__Your task__. Exactly the lines starting at the line containing "1. cardiolipin synthase" and ending at the line containing "Subsystem: adenosine nucleotides" are to be written out from the listing below, both included.

____

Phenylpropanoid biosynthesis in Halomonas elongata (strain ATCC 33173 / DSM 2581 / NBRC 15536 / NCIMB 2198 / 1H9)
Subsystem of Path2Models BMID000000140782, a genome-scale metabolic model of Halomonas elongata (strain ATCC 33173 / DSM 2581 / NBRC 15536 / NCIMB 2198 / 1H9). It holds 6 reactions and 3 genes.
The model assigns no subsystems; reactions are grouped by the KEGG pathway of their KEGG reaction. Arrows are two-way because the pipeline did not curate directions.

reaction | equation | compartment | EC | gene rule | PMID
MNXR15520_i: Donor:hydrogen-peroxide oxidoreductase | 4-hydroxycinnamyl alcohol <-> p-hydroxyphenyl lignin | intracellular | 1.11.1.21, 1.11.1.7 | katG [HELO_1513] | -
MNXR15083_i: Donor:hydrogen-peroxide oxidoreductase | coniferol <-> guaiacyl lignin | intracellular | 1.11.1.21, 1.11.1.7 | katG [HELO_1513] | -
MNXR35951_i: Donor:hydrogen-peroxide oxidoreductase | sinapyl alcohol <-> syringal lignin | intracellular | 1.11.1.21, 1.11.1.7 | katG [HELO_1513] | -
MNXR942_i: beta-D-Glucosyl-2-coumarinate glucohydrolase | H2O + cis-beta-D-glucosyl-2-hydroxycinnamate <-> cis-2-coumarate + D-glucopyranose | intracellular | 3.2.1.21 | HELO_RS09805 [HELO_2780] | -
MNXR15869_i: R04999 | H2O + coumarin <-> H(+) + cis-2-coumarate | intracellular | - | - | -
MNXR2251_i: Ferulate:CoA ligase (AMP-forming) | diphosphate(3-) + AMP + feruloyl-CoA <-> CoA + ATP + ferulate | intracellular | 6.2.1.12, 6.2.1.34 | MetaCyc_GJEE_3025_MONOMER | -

____

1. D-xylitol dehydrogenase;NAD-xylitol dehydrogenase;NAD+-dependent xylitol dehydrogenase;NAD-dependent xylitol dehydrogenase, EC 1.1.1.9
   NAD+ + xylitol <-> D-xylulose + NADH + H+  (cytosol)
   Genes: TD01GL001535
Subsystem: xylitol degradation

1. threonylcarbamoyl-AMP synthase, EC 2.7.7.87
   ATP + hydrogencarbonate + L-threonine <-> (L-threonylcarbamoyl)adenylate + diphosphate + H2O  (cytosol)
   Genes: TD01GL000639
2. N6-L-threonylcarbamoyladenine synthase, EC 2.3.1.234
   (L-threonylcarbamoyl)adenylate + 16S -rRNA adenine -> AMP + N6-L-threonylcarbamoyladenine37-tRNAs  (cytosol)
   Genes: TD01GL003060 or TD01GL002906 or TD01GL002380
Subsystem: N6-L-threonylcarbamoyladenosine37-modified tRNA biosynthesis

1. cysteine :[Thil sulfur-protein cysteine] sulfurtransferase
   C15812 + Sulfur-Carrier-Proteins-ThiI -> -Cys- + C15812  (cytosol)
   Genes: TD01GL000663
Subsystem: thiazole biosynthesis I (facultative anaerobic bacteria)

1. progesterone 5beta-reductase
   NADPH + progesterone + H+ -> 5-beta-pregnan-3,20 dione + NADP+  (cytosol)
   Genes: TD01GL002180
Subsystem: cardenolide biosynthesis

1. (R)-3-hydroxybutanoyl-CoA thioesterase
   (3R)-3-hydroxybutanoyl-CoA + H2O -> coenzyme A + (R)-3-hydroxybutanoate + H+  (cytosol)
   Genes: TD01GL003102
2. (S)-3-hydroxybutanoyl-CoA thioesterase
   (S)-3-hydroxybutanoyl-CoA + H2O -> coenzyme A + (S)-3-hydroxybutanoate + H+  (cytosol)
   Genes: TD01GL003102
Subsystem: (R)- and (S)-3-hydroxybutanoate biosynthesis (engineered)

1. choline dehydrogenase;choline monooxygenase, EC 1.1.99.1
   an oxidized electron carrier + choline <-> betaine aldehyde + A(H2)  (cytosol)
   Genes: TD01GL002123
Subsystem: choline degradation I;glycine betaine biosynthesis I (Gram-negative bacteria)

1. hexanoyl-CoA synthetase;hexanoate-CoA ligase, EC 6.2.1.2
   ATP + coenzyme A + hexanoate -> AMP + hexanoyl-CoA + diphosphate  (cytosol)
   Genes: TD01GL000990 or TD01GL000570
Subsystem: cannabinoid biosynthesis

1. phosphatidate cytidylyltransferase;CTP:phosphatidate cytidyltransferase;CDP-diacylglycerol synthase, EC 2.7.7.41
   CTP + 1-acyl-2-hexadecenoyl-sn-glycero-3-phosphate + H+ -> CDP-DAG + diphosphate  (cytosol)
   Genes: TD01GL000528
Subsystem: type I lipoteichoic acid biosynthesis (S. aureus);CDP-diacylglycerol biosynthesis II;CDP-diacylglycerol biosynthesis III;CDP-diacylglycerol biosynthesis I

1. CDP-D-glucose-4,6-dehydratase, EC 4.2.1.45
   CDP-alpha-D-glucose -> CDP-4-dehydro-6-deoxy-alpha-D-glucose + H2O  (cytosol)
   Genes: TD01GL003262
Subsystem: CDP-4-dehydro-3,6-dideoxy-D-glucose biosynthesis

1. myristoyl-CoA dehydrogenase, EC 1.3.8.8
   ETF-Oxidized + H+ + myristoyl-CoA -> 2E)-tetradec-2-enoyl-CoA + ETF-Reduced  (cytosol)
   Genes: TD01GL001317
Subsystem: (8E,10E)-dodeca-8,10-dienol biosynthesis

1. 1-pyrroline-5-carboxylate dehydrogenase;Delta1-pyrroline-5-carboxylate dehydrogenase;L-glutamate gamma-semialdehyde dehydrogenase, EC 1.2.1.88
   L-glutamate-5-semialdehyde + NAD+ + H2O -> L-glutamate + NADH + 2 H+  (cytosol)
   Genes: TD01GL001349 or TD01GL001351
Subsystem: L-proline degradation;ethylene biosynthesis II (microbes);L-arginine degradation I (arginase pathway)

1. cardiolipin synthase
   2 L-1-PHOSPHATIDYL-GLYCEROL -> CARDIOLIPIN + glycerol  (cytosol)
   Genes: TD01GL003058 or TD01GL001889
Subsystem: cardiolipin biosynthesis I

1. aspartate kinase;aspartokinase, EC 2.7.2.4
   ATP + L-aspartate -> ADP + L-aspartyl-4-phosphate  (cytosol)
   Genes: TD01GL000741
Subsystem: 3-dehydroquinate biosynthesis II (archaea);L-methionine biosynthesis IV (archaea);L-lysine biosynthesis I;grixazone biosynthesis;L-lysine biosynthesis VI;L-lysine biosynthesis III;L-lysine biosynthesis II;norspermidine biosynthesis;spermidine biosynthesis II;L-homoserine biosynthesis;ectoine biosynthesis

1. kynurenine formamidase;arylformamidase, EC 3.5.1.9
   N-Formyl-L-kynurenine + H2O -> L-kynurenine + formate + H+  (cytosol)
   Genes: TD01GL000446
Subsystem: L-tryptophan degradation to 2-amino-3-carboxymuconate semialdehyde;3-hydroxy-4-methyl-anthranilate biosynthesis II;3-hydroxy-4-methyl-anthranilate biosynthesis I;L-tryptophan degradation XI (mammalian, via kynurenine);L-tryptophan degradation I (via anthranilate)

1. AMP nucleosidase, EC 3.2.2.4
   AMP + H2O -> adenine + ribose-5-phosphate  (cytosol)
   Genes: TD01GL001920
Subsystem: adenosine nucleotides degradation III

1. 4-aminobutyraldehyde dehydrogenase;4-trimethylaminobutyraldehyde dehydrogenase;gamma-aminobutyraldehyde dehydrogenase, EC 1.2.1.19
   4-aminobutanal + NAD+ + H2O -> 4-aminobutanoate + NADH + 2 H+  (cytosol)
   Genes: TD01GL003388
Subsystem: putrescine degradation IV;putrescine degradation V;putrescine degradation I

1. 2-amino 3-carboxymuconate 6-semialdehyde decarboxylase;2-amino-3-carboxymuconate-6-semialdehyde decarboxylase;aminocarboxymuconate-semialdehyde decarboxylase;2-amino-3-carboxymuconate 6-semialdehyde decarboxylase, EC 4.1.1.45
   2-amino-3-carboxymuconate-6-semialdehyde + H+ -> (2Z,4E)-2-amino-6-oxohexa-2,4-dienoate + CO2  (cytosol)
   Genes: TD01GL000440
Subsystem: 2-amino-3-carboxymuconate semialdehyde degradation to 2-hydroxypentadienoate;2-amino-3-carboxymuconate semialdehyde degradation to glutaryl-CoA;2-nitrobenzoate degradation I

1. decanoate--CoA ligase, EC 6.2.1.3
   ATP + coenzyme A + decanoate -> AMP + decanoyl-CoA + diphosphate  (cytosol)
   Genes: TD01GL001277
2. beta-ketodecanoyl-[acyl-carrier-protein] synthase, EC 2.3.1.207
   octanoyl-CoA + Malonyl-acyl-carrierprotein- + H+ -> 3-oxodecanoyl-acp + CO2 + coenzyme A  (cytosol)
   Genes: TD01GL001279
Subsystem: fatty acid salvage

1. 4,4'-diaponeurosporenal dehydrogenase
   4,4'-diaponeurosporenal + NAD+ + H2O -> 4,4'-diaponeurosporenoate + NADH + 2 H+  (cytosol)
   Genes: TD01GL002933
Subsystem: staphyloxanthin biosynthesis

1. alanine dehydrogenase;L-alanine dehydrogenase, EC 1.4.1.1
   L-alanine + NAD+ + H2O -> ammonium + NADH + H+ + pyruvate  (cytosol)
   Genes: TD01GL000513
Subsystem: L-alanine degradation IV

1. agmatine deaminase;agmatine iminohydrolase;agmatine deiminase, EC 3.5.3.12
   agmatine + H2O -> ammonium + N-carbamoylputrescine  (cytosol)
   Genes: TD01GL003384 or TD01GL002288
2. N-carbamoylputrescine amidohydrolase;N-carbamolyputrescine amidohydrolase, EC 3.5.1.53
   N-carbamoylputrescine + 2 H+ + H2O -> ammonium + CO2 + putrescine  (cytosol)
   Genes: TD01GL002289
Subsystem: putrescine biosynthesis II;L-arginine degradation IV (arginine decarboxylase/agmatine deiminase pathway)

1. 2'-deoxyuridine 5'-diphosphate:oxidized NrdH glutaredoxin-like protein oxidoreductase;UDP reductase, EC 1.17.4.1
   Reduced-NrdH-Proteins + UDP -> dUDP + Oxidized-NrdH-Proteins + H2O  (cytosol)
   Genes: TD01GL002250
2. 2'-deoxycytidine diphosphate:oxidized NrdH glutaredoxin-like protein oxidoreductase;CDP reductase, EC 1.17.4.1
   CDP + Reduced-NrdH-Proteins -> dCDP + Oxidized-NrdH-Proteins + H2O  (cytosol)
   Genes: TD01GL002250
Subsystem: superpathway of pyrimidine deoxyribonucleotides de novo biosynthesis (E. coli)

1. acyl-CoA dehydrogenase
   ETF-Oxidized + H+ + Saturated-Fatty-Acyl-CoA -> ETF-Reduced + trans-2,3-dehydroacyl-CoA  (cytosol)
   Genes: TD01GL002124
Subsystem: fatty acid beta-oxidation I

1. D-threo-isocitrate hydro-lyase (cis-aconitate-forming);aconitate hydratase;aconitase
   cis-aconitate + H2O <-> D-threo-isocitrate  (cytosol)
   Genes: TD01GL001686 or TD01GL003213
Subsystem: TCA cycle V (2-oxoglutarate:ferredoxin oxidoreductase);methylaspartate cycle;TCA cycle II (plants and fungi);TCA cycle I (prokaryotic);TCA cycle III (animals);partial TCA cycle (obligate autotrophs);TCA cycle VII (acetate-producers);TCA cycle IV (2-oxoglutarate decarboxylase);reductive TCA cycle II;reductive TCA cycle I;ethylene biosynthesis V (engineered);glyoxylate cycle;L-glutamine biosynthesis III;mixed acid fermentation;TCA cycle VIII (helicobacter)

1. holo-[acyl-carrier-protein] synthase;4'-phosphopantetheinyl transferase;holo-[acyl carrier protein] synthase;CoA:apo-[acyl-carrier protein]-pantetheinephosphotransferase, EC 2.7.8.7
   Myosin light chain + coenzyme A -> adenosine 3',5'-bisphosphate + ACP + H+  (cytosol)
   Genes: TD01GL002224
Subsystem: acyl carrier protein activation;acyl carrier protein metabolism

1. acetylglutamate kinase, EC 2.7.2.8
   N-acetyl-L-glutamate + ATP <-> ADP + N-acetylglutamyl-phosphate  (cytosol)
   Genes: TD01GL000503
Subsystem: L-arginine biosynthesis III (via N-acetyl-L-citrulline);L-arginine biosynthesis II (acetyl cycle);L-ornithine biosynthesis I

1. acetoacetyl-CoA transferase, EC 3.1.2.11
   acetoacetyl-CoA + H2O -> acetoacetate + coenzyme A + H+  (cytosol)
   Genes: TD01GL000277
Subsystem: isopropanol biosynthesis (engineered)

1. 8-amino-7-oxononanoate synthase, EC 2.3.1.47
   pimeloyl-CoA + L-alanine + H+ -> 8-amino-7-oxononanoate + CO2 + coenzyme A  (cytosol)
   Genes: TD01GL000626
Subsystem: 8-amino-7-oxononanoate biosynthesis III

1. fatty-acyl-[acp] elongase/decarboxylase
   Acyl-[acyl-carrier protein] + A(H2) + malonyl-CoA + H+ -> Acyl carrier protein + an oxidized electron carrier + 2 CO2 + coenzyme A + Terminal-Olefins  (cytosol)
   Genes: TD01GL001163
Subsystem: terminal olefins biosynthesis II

____

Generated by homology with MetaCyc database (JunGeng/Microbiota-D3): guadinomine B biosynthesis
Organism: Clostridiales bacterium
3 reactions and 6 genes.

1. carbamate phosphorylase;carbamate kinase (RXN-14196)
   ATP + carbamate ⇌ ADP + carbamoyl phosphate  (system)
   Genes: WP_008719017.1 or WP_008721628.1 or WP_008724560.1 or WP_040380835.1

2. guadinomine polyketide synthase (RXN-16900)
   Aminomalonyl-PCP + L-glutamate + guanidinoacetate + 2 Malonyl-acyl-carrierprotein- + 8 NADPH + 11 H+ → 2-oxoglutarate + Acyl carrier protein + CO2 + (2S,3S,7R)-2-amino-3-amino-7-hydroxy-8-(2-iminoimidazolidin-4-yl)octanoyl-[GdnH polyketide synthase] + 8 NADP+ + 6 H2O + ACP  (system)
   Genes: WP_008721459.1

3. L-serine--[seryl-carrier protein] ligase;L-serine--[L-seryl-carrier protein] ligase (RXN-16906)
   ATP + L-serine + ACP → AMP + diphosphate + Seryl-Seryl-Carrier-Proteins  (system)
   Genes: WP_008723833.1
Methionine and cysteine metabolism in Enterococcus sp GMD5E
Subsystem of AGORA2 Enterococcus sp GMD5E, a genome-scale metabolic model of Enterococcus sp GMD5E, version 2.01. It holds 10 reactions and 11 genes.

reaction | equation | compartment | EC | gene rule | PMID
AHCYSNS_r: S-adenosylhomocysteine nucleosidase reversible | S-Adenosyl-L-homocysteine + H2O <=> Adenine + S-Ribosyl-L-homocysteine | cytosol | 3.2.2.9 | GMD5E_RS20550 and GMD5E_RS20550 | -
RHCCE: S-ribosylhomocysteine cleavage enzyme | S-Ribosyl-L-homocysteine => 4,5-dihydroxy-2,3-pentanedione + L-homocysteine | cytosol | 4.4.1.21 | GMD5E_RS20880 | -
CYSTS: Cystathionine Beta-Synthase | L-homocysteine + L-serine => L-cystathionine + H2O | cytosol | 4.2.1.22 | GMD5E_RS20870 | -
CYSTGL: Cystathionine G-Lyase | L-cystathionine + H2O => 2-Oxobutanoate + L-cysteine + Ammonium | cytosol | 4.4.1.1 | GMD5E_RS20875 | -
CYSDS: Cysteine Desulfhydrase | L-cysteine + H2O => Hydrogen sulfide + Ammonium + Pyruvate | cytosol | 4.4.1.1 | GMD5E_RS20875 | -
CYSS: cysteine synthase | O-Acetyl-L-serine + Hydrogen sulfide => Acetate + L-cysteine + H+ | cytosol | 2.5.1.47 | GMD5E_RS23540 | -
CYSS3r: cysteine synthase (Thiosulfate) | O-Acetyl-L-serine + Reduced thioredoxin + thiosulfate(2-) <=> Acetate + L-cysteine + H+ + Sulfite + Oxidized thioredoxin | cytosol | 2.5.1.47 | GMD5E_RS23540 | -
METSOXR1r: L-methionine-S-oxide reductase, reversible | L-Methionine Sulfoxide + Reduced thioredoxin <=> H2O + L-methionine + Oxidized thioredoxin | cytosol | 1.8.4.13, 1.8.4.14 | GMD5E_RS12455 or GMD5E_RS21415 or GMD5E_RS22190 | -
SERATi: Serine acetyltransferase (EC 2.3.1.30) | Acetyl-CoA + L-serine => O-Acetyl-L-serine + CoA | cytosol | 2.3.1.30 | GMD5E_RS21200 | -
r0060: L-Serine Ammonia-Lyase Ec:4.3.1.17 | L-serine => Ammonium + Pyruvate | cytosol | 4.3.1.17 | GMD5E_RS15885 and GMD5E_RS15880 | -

____

__Solution below__.
1. cardiolipin synthase
   2 L-1-PHOSPHATIDYL-GLYCEROL -> CARDIOLIPIN + glycerol  (cytosol)
   Genes: TD01GL003058 or TD01GL001889
Subsystem: cardiolipin biosynthesis I

1. aspartate kinase;aspartokinase, EC 2.7.2.4
   ATP + L-aspartate -> ADP + L-aspartyl-4-phosphate  (cytosol)
   Genes: TD01GL000741
Subsystem: 3-dehydroquinate biosynthesis II (archaea);L-methionine biosynthesis IV (archaea);L-lysine biosynthesis I;grixazone biosynthesis;L-lysine biosynthesis VI;L-lysine biosynthesis III;L-lysine biosynthesis II;norspermidine biosynthesis;spermidine biosynthesis II;L-homoserine biosynthesis;ectoine biosynthesis

1. kynurenine formamidase;arylformamidase, EC 3.5.1.9
   N-Formyl-L-kynurenine + H2O -> L-kynurenine + formate + H+  (cytosol)
   Genes: TD01GL000446
Subsystem: L-tryptophan degradation to 2-amino-3-carboxymuconate semialdehyde;3-hydroxy-4-methyl-anthranilate biosynthesis II;3-hydroxy-4-methyl-anthranilate biosynthesis I;L-tryptophan degradation XI (mammalian, via kynurenine);L-tryptophan degradation I (via anthranilate)

1. AMP nucleosidase, EC 3.2.2.4
   AMP + H2O -> adenine + ribose-5-phosphate  (cytosol)
   Genes: TD01GL001920
Subsystem: adenosine nucleotides degradation III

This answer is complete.